- _PROBLEM DETAILS_
A line belongs in the answer if it contains "ribose"; copy every such line from the entries below.

- _SUPPLIED RECORDS_
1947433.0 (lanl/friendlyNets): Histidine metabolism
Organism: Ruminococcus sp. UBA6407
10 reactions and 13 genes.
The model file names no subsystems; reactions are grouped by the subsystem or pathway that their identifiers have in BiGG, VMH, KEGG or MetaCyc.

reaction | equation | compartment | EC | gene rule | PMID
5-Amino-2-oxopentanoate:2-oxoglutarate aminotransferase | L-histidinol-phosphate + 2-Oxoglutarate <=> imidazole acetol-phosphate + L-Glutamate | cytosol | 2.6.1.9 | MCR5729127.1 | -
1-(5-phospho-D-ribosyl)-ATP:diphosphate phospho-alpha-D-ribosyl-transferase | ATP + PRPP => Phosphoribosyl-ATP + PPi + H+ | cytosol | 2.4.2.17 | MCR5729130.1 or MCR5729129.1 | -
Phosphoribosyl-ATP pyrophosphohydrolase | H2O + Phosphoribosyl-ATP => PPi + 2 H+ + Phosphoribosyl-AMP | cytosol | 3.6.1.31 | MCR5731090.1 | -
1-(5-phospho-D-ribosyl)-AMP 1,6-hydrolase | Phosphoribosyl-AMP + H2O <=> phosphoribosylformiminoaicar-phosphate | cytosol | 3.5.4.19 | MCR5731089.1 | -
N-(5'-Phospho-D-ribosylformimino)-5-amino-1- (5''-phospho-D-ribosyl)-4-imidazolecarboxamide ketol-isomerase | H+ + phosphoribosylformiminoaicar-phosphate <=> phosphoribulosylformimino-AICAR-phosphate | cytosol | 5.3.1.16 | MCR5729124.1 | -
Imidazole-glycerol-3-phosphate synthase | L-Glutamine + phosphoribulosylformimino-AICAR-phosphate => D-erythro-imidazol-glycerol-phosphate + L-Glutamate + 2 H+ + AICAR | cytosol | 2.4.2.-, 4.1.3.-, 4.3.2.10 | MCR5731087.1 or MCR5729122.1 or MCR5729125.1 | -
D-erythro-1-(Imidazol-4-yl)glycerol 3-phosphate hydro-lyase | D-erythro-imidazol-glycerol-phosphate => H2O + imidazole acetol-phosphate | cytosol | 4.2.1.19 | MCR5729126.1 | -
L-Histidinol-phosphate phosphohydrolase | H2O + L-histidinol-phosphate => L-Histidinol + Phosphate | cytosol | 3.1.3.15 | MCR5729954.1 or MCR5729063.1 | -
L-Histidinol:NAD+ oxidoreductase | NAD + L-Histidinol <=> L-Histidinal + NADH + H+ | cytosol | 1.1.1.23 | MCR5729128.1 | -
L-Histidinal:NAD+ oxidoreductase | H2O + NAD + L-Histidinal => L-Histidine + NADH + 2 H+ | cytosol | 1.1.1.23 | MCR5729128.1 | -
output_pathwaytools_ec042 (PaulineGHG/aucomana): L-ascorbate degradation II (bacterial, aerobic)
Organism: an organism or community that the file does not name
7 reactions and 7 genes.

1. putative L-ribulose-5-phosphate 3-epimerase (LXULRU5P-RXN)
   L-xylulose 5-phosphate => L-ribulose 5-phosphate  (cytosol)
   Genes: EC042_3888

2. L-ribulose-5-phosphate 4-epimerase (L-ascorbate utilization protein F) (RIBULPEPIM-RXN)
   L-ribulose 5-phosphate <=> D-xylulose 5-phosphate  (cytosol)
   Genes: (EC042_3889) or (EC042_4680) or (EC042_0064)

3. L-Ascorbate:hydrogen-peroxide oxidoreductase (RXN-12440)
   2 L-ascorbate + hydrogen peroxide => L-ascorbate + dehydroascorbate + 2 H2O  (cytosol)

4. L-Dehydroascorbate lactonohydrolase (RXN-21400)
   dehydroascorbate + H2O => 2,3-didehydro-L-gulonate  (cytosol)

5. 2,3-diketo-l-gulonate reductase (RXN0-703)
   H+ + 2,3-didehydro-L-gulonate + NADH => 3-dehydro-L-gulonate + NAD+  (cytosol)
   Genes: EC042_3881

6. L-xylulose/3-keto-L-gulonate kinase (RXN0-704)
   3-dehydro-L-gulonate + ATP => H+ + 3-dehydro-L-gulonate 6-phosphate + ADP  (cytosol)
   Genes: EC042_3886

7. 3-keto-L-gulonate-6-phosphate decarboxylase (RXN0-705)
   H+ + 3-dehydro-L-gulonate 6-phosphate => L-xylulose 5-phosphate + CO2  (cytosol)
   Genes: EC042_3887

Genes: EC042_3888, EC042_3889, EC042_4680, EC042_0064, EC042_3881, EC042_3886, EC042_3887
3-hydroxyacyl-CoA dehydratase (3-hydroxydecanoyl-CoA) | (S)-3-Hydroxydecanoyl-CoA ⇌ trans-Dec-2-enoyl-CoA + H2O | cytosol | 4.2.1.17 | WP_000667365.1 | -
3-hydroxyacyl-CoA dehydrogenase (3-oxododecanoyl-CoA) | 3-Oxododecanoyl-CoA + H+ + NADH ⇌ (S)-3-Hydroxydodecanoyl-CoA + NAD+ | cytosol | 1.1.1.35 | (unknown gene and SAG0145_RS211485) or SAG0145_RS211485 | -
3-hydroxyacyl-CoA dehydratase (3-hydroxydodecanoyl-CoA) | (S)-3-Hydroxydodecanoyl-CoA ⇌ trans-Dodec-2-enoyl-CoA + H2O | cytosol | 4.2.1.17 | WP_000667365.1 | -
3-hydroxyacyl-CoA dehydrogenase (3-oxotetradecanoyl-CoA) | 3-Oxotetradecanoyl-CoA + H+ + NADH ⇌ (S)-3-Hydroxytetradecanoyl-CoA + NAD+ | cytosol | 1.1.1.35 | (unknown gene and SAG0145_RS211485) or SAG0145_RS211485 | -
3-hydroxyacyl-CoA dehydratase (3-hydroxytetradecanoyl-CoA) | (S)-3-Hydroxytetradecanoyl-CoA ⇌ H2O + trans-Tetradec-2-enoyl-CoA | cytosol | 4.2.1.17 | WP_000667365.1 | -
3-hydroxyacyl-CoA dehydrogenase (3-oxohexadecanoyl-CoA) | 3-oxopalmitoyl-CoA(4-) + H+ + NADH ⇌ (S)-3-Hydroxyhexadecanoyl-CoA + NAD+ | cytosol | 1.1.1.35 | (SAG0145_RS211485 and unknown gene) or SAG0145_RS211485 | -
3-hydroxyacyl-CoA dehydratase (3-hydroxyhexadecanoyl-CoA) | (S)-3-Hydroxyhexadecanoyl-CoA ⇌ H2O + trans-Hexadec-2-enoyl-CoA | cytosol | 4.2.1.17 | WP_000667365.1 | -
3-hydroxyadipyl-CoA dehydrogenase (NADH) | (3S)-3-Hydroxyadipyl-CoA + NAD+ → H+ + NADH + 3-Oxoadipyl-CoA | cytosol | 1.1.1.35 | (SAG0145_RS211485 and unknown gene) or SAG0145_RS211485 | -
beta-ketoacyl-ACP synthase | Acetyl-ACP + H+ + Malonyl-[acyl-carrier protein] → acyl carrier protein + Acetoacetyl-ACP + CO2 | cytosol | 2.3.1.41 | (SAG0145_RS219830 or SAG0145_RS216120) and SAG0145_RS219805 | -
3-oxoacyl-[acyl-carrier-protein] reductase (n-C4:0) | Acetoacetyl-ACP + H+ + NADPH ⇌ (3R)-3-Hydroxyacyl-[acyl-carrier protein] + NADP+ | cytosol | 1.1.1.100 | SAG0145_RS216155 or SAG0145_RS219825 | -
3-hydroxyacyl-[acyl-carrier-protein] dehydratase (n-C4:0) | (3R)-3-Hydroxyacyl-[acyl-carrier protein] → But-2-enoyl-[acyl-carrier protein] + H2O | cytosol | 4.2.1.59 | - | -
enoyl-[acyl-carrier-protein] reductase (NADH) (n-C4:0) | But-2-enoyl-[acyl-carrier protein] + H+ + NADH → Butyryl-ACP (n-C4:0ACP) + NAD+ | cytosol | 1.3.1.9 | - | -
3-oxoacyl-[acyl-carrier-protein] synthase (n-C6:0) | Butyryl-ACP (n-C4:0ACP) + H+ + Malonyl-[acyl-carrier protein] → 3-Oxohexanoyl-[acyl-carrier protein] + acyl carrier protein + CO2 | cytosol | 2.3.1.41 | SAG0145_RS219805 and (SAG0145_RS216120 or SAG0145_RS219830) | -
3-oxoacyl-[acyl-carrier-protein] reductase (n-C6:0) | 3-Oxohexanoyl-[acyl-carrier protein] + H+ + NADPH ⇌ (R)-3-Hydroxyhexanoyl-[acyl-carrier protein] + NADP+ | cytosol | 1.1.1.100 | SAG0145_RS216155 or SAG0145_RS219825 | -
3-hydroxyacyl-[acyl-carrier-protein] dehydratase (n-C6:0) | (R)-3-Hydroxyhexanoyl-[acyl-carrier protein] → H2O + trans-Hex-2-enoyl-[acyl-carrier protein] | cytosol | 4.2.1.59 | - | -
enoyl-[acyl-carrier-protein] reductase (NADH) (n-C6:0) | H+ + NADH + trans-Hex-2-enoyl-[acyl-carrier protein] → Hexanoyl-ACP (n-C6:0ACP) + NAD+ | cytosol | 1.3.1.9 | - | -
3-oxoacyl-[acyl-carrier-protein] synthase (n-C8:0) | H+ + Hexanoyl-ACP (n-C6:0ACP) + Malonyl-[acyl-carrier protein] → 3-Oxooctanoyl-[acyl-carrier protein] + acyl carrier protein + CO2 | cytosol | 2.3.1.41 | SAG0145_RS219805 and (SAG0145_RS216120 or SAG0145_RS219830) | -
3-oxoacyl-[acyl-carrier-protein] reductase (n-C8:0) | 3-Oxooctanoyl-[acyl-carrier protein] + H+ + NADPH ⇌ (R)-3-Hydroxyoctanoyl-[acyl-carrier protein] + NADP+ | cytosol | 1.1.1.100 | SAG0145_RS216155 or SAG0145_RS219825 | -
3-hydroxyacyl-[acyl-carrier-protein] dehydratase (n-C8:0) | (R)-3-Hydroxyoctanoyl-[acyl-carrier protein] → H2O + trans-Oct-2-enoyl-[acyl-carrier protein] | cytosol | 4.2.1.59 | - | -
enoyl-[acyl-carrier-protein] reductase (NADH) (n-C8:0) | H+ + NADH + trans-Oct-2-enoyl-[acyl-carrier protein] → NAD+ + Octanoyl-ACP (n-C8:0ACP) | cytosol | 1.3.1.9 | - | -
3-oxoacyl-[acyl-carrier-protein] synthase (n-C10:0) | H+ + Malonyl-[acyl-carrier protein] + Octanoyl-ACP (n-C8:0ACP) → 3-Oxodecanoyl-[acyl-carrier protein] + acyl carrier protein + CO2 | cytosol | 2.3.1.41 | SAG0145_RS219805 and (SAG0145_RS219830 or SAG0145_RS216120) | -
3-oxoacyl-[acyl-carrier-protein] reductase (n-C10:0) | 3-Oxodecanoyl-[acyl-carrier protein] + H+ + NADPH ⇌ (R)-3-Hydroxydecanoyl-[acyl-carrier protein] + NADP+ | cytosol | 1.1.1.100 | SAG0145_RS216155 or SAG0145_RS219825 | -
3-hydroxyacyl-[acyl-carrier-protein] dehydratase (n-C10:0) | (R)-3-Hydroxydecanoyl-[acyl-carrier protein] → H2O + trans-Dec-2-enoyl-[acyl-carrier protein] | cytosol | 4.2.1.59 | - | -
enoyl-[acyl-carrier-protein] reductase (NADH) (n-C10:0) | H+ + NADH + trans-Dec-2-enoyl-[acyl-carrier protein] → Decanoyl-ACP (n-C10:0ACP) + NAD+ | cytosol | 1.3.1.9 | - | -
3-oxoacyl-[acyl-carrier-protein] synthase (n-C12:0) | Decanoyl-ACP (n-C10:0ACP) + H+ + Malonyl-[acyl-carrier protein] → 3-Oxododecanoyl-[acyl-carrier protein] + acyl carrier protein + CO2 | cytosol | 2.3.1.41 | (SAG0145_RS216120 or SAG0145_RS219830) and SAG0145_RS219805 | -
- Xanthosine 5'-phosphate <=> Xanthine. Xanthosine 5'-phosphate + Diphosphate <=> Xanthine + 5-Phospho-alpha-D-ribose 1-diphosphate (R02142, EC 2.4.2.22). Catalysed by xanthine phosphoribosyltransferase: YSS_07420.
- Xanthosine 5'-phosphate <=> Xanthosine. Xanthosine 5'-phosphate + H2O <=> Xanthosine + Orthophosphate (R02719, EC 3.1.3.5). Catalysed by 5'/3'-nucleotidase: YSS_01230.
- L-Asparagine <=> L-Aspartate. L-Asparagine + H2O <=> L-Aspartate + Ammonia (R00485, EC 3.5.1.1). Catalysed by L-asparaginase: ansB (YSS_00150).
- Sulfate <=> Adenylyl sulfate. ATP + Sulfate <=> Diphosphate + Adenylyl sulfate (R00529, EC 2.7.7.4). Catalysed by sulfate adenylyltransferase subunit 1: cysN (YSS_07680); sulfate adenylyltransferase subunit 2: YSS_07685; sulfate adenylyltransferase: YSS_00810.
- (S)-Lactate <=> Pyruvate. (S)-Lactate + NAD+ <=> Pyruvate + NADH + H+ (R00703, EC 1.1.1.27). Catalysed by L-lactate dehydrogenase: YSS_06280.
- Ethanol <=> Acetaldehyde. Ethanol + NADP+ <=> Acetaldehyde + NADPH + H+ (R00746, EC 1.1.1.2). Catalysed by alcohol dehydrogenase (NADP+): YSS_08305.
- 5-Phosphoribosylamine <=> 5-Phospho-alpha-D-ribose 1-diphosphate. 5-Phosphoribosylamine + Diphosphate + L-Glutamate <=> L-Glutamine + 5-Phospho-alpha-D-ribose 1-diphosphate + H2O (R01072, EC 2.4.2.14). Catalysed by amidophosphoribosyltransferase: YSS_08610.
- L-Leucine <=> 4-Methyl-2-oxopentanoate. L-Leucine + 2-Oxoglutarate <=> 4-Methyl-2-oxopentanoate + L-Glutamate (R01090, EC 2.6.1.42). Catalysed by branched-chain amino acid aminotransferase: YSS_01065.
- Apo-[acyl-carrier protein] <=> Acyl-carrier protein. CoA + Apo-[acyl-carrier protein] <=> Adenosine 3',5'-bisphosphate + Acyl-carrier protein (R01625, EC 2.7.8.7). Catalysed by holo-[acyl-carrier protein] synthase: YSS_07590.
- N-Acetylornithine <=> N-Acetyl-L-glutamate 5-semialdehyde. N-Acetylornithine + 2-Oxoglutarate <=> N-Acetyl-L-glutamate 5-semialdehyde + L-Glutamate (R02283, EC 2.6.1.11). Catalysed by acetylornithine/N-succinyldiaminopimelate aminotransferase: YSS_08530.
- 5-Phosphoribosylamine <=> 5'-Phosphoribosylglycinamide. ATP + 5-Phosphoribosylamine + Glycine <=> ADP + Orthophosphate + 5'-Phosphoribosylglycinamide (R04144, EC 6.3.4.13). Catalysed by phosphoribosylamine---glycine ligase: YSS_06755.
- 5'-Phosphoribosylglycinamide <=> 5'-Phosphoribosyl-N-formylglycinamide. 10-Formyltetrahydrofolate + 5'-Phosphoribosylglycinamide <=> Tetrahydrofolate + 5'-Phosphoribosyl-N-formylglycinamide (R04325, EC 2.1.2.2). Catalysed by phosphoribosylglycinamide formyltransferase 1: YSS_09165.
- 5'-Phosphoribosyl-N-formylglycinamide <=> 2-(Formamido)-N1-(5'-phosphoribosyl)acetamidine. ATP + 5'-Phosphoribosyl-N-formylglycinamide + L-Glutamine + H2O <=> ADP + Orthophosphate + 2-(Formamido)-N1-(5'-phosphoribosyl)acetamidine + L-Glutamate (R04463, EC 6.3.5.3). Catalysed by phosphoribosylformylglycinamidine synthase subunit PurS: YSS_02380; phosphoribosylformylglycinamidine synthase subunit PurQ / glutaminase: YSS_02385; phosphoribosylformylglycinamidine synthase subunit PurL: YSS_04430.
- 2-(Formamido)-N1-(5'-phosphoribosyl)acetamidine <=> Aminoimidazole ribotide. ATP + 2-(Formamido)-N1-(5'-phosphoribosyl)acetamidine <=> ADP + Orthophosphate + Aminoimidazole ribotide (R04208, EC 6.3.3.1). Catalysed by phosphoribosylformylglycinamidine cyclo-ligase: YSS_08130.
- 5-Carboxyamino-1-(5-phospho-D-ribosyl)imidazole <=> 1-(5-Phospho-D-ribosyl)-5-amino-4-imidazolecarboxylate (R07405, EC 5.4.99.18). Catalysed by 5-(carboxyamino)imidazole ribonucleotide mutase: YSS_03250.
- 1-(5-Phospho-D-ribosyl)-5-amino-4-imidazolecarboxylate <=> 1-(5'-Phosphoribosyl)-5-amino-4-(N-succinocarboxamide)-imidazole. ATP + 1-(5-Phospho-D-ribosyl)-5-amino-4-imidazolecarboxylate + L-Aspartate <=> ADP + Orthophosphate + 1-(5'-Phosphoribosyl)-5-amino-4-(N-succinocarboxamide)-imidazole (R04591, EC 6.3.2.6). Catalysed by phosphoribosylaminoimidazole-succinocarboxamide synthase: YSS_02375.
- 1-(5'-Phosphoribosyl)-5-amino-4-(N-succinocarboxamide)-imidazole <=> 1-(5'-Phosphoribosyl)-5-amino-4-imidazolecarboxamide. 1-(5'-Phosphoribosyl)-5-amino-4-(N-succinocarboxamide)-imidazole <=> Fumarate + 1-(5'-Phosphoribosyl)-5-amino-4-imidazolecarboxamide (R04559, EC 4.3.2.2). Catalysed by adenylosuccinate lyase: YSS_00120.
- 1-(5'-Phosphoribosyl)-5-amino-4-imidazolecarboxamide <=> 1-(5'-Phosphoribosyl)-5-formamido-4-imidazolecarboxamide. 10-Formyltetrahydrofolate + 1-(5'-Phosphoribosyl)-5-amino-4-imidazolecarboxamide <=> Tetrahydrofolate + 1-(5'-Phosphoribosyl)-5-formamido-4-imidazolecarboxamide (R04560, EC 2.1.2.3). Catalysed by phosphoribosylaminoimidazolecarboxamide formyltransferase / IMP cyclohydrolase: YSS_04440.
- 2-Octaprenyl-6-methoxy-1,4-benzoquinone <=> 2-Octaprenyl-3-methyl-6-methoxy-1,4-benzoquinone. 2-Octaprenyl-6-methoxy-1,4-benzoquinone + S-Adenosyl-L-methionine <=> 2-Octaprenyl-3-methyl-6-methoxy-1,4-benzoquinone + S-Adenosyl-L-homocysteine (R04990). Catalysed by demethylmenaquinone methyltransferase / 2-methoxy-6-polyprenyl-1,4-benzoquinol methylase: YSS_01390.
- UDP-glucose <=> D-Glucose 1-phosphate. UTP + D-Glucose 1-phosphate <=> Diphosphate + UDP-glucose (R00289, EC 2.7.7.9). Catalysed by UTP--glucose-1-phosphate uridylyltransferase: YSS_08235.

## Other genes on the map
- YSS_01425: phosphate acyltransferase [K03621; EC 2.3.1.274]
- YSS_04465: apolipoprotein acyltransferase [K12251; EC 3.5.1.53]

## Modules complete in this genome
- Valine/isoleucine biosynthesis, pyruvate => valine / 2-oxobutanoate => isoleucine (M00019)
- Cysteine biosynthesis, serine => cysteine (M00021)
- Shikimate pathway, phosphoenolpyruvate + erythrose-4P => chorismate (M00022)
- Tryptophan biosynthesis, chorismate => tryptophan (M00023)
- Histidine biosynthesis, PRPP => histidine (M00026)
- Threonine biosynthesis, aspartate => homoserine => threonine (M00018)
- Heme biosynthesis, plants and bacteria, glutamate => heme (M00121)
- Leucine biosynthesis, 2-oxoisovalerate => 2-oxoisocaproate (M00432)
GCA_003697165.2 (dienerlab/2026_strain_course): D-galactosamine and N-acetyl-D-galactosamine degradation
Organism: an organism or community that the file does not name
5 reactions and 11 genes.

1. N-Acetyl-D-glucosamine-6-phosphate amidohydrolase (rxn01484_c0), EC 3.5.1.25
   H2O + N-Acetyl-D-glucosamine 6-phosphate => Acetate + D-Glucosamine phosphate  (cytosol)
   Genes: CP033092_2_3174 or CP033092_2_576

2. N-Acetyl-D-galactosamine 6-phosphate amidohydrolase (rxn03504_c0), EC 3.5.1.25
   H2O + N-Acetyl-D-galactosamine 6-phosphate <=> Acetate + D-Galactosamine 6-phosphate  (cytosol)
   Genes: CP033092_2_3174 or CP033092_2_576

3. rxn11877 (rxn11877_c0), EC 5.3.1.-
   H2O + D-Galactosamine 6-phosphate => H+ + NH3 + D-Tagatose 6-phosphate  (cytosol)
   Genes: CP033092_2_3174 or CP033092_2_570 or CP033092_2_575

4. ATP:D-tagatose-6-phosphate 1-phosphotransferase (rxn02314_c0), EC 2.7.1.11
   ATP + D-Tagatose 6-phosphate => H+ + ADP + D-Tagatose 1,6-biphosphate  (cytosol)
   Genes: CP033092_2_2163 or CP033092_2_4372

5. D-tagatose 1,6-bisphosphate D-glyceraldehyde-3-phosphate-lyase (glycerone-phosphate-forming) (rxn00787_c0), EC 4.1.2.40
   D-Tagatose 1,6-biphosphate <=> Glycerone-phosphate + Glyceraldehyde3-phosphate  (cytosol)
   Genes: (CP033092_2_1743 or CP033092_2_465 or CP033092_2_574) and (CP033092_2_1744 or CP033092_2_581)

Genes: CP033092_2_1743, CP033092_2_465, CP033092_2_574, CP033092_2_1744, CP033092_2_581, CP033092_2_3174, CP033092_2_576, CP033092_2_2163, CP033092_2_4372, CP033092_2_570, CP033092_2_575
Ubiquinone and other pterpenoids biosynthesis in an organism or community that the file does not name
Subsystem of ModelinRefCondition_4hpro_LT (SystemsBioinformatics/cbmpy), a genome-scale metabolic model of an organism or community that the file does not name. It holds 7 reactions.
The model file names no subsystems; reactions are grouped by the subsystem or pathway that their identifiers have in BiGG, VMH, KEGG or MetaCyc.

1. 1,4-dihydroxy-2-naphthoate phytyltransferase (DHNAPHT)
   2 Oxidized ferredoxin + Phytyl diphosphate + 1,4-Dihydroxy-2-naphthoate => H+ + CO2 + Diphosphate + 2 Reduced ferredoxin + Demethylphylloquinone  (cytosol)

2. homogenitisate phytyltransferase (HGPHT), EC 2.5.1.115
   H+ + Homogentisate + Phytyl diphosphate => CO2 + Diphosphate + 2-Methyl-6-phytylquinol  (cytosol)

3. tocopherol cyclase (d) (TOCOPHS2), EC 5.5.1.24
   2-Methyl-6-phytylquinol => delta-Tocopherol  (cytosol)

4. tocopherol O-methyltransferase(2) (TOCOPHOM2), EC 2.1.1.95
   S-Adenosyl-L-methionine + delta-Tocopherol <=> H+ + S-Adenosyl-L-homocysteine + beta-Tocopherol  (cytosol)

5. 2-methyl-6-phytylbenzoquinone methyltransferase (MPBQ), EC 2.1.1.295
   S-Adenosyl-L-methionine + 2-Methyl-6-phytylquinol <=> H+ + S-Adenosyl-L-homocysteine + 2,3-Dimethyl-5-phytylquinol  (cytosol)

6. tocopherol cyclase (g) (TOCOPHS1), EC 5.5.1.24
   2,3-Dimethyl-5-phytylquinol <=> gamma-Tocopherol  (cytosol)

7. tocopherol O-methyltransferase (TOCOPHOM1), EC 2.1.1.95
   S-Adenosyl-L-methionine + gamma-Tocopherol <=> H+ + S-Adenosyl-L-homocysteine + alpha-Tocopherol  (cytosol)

- _SOLUTION FOR THIS EXERCISE_
- Xanthosine 5'-phosphate <=> Xanthine. Xanthosine 5'-phosphate + Diphosphate <=> Xanthine + 5-Phospho-alpha-D-ribose 1-diphosphate (R02142, EC 2.4.2.22). Catalysed by xanthine phosphoribosyltransferase: YSS_07420.
- 5-Phosphoribosylamine <=> 5-Phospho-alpha-D-ribose 1-diphosphate. 5-Phosphoribosylamine + Diphosphate + L-Glutamate <=> L-Glutamine + 5-Phospho-alpha-D-ribose 1-diphosphate + H2O (R01072, EC 2.4.2.14). Catalysed by amidophosphoribosyltransferase: YSS_08610.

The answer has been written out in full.